今日からできる疲労予防。胃腸・肝臓・脳 8つのインナーケア
疲れないカラダ作りのためには、カラダの外側からのみならず内側から整えるインナーケアを取り入れたい。不調を実感しやすい胃腸、沈黙の臓器と言われる肝臓、デスクワークやストレスなどで日々疲労が蓄積している脳にいたるまで、日常にちょっとした工夫を加えるだけで、疲労は軽減できる。
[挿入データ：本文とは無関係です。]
Sevir.2G301900, Sevir.2G031800, Sevir.1G098900, Sevir.2G006500, Sevir.3G276800, Sevir.7G064700, Sevir.5G274000, Sevir.4G058700, Sevir.4G177000, Sevir.7G057100, Sevir.7G332000, Sevir.3G317000, Sevir.6G198000, Sevir.5G110100, Sevir.5G107700, Sevir.4G113000, Sevir.8G139400, Sevir.3G388100, Sevir.9G479200, Sevir.7G125600, Sevir.1G076700, Sevir.2G130800, Sevir.2G258000, Sevir.7G294900, Sevir.7G027100,
Sevir.7G296900, Sevir.5G414800, Sevir.2G256400, Sevir.1G146300, Sevir.2G317100, Sevir.8G205800, Sevir.7G335100, Sevir.3G199200, Sevir.4G250400, Sevir.4G029900, Sevir.4G179100, Sevir.8G252200, Sevir.5G383200, Sevir.8G261100, Sevir.3G317900, Sevir.9G284700, Sevir.2G158700, Sevir.5G113400, Sevir.1G344600, Sevir.5G137000, Sevir.5G180400, Sevir.4G146100, Sevir.6G252800, Sevir.4G227400, Sevir.3G114600,
Sevir.5G231400, Sevir.3G317500, Sevir.8G238500, Sevir.5G348100, Sevir.4G295000, Sevir.6G085400, Sevir.J002400, Sevir.7G298600, Sevir.2G103400, Sevir.1G304400, Sevir.6G160800, Sevir.1G179900, Sevir.6G111300, Sevir.2G006600, Sevir.2G230000, Sevir.5G335600, Sevir.7G277000, Sevir.1G055300, Sevir.3G028600, Sevir.8G257000, Sevir.1G140100, Sevir.9G344100, Sevir.4G172000, Sevir.5G081800, Sevir.7G044300,
Sevir.9G131400, Sevir.7G063000, Sevir.1G221500, Sevir.6G103800, Sevir.6G036500, Sevir.7G261700, Sevir.8G189400, Sevir.1G282700, Sevir.7G202100, Sevir.6G136500, Sevir.7G019400, Sevir.6G241400, Sevir.2G277700, Sevir.3G313800, Sevir.7G309800, Sevir.8G185300, Sevir.5G253000, Sevir.1G344900, Sevir.1G073100, Sevir.2G093400, Sevir.8G009000, Sevir.8G256100, Sevir.3G003900, Sevir.2G095500, Sevir.7G305000,
Sevir.9G323500, Sevir.6G100500, Sevir.7G002900, Sevir.9G363400, Sevir.8G184200, Sevir.8G154100, Sevir.7G083200, Sevir.6G036800, Sevir.4G273000, Sevir.4G242700, Sevir.8G057500, Sevir.6G088500, Sevir.7G191400, Sevir.7G257300, Sevir.6G119000, Sevir.3G075000, Sevir.9G032000, Sevir.5G392100, Sevir.3G318200, Sevir.9G470400, Sevir.1G179500, Sevir.7G012000, Sevir.8G219200, Sevir.4G114100, Sevir.3G062900,
Sevir.4G287800, Sevir.3G348000, Sevir.2G427700, Sevir.4G257000, Sevir.4G141200, Sevir.9G453800, Sevir.5G359700, Sevir.7G026400, Sevir.3G271900, Sevir.9G249300, Sevir.3G160900, Sevir.7G038100, Sevir.3G318300, Sevir.1G366800, Sevir.4G053300, Sevir.3G272500, Sevir.1G254700, Sevir.4G302400, Sevir.8G256600, Sevir.4G005200, Sevir.5G181100, Sevir.6G231700, Sevir.5G468200, Sevir.6G193700, Sevir.8G045000,
Sevir.6G153800, Sevir.1G114200, Sevir.2G162900, Sevir.9G229600, Sevir.7G294800, Sevir.7G198100, Sevir.8G116300, Sevir.9G352400, Sevir.6G125600, Sevir.4G008200, Sevir.7G326000, Sevir.9G021200, Sevir.1G155700, Sevir.8G259400, Sevir.6G081100, Sevir.4G031600, Sevir.9G373400, Sevir.9G502500, Sevir.1G284600, Sevir.1G002800, Sevir.8G155800, Sevir.9G138900, Sevir.9G542900, Sevir.5G465200, Sevir.1G179100,
Sevir.2G375400, Sevir.9G250000, Sevir.5G462700, Sevir.9G481900, Sevir.9G309000, Sevir.9G062700, Sevir.9G535500, Sevir.2G088400, Sevir.2G345000, Sevir.6G016600, Sevir.9G192400, Sevir.6G113100, Sevir.8G008500, Sevir.8G144300, Sevir.4G174500, Sevir.8G044700, Sevir.4G016900, Sevir.9G251400, Sevir.1G352800, Sevir.3G384500, Sevir.1G248700, Sevir.9G223800, Sevir.1G087000, Sevir.8G223600, Sevir.4G063100,
Sevir.5G331200, Sevir.6G077300, Sevir.9G512200, Sevir.4G132400, Sevir.1G160500, Sevir.1G120700, Sevir.3G239900, Sevir.9G428700, Sevir.2G354900, Sevir.7G249700, Sevir.1G385900, Sevir.5G124200, Sevir.4G131900, Sevir.6G237300, Sevir.8G145000, Sevir.9G437900, Sevir.4G064700, Sevir.4G136500, Sevir.8G256400, Sevir.8G057100, Sevir.3G115400, Sevir.6G049600, Sevir.2G227900, Sevir.2G336600, Sevir.8G248700,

取材・文/石飛カノ 撮影/谷尚樹 スタイリスト/高島聖子 イラストレーション/イオクサツキ 編集/阿部優子 撮影協力/UTUWA
初出『Tarzan』No.831・2022年4月7日発売
教えてくれた人
中田航太郎先生(なかだ・こうたろう)/総合内科医。パーソナルドクターを提供する〈ウェルネス〉代表。「病気になる前に適切なリテラシーに基づき疾病リスクを軽減、健康な人生を送る世界」を目指す。
目次
胃腸・肝臓・脳をいたわろう
インナーケアとは臓器のケア。そのなかでも不調を実感しやすい筆頭は、やっぱり胃腸。
「胃が重い、むかむかするといった症状が見られるときは、休めてあげることが第一です。胃を刺激するような冷たいものや熱すぎるもの、アルコール度数が高いお酒を避ける。また空腹時間を作ることでいい効果が出ることも分かっています。腸に関しては腸内細菌のバランスをとることが大事。具体的には善玉菌のエサとなる食物繊維やオリゴ糖を摂ることが基本になります」(中田さん)
なかなかSOSを出さない沈黙の臓器・肝臓のケアは普段から余計な仕事を増やさない、これに尽きる。
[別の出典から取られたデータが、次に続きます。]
Sobic.003G423300, Sobic.001G143000, Sobic.001G092100, Sobic.002G383050, Sobic.001G117000, Sobic.010G080600, Sobic.008G161401, Sobic.007G161300, Sobic.007G150700, Sobic.007G050300, Sobic.001G390700, Sobic.001G053500, Sobic.010G265500, Sobic.002G426600, Sobic.007G139800, Sobic.008G098600, Sobic.008G173300, Sobic.009G026300, Sobic.007G034550, Sobic.004G181100, Sobic.003G296700, Sobic.008G005800, Sobic.002G271800, Sobic.007G149550, Sobic.001G469966,
Sobic.005G225200, Sobic.006G272000, Sobic.008G187700, Sobic.001G504100, Sobic.009G046600, Sobic.010G017300, Sobic.010G048000, Sobic.007G137100, Sobic.010G092100, Sobic.010G001200, Sobic.007G042900, Sobic.002G370000, Sobic.007G071300, Sobic.001G453100, Sobic.004G213500, Sobic.003G252600, Sobic.004G221500, Sobic.002G055000, Sobic.010G052200, Sobic.004G185600, Sobic.010G020600, Sobic.010G224800, Sobic.002G411200, Sobic.007G207400, Sobic.001G384000,
Sobic.004G026900, Sobic.006G183800, Sobic.003G031750, Sobic.005G059200, Sobic.010G239166, Sobic.004G067300, Sobic.008G002100, Sobic.009G185601, Sobic.008G102000, Sobic.002G007600, Sobic.K000500, Sobic.002G260100, Sobic.005G113300, Sobic.003G211900, Sobic.004G315100, Sobic.001G363000, Sobic.001G078600, Sobic.005G114101, Sobic.002G357300, Sobic.004G331100, Sobic.001G169100, Sobic.001G203400, Sobic.002G379600, Sobic.001G533800, Sobic.006G187401,
Sobic.001G304900, Sobic.002G348200, Sobic.010G210200, Sobic.002G269100, Sobic.010G090000, Sobic.001G526200, Sobic.002G136400, Sobic.001G225000, Sobic.010G108900, Sobic.009G129700, Sobic.008G033600, Sobic.005G157100, Sobic.003G388000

「タンパク質の合成や分解、有害物質の解毒、胆汁エキスの生成。肝臓は人体最大の化学工場です。その負担を減らせば肝臓の疲労予防に繫がります」
脳もまた臓器のひとつ。こちらの疲労対策のキーワードは“抗酸化”。
「デスクワークで長時間同じ姿勢を取る、精神的ストレス、激しい運動。こうした場面で使われる酸素の一部は活性酸素に変換され、脳の細胞を傷つけます。酸化ストレスの害をいかに防ぐかがポイントです」
① 主食をフルグレインにする
腸内の善玉菌のエサになる食物繊維を日常的に摂る。最も手っ取り早い方法は主食を玄米や全粒粉パン、オートミールなどのフルグレイン(未精製の穀物)にすること。そこに野菜、海藻、きのこをプラスすれば完璧。
② レッドミートは毎日食べない
レッドミートは“赤身肉”ではなく、牛、豚、羊、馬など哺乳類の食肉のこと。2015年、国際がん研究機関がそのレッドミートの発がん性を報告。絶対食べるなということではなく頻度を減らす意識で。選択肢があるなら鶏や魚を選びたい。
③ 日曜日に断食する
空腹時間を長くすることは疲れた胃腸を休めるだけでなく、糖代謝の改善にも繫がる。12〜16時間の空腹時間を設けるなど、その方法にはさまざまなものがある。週末に断食をするというのもひとつの手。
④ お酒を飲むときのつまみはオイルフリーに
脂っこい食事を摂ると、脂質の消化液である胆汁が大量に動員される。この胆汁を作り出すのも肝臓の仕事。でも飲酒の最中、肝臓はアルコール分解で手一杯。余計な仕事を増やさないために、つまみは青菜のおひたし、冷や奴などさっぱり系で。
⑤ サプリメント補給は必要最低限にする
健康のためにサプリメントを5〜6種類飲んでいます。これもまた、肝臓の負担を増やすことに。医学的に根拠のあるサプリメントはビタミンD、フィッシュオイル、葉酸などごくわずか。サプリはできるだけ必要最低限に。
⑥ 会社で朝一番にTODOリストを作る
脳のリソースの多くはデフォルトモードネットワーク(DMN)というぼーっとした状態で使われる。マルチタスクであれもこれも同時に行うときにはこのモードになりやすい。TO DOリストを作ってひとつずつの仕事に集中。
⑦ 食事中はスマホを切る
食事をしながらスマホ画面をガンガンスワイプ。これもまた脳にムダなエネルギーを使わせるDMN活発化状態だ。せめて食事中はデジタルデトックスをして目の前の食べ物に集中。脳もカラダもひと息つける。
⑧ 鶏肉はももではなく胸肉を食べる
長時間のデスクワークによる精神的・身体的なストレスで脳の神経細胞は酸化する。その結果、どっと疲れる。予防策のひとつは予め抗酸化物質を摂り入れること。鶏肉の胸肉に含まれるイミダペプチドは強力な抗酸化物質。唐揚げはももより胸で。